Requirement:
In the records below, find the line containing "Column: v1.xml-Table_1-Name" and retype it and every line after it exactly, adding nothing.

=== Data for the task ===

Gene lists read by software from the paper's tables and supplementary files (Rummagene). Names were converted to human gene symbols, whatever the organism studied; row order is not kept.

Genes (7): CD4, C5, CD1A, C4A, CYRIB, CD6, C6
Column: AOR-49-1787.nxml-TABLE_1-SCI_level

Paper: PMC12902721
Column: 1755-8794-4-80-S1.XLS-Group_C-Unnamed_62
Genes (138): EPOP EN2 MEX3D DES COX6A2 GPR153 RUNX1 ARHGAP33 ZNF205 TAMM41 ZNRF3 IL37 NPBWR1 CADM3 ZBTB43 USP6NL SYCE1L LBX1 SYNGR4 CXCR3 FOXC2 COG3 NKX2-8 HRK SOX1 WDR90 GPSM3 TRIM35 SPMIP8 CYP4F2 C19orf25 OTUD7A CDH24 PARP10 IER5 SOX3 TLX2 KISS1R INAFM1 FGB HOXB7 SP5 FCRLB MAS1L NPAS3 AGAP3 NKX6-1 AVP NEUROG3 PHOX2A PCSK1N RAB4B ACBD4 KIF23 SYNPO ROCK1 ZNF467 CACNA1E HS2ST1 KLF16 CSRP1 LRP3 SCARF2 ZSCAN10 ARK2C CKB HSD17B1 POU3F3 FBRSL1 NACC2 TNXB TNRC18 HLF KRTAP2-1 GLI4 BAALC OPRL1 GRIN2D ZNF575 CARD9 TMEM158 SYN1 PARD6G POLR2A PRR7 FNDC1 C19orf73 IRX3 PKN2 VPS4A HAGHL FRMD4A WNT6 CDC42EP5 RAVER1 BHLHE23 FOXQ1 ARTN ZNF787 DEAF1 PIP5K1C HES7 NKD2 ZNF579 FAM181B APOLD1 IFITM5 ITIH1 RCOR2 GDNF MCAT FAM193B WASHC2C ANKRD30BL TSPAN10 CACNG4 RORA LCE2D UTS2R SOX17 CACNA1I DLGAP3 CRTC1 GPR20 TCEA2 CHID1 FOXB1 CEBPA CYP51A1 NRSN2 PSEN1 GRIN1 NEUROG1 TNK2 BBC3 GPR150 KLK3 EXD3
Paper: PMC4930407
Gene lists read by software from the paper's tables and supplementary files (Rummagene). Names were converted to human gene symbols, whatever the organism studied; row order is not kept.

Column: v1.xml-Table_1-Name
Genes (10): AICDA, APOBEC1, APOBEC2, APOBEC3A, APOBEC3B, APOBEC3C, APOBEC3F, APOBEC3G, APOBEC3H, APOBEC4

===

Response to this task:
Column: v1.xml-Table_1-Name
Genes (10): AICDA, APOBEC1, APOBEC2, APOBEC3A, APOBEC3B, APOBEC3C, APOBEC3F, APOBEC3G, APOBEC3H, APOBEC4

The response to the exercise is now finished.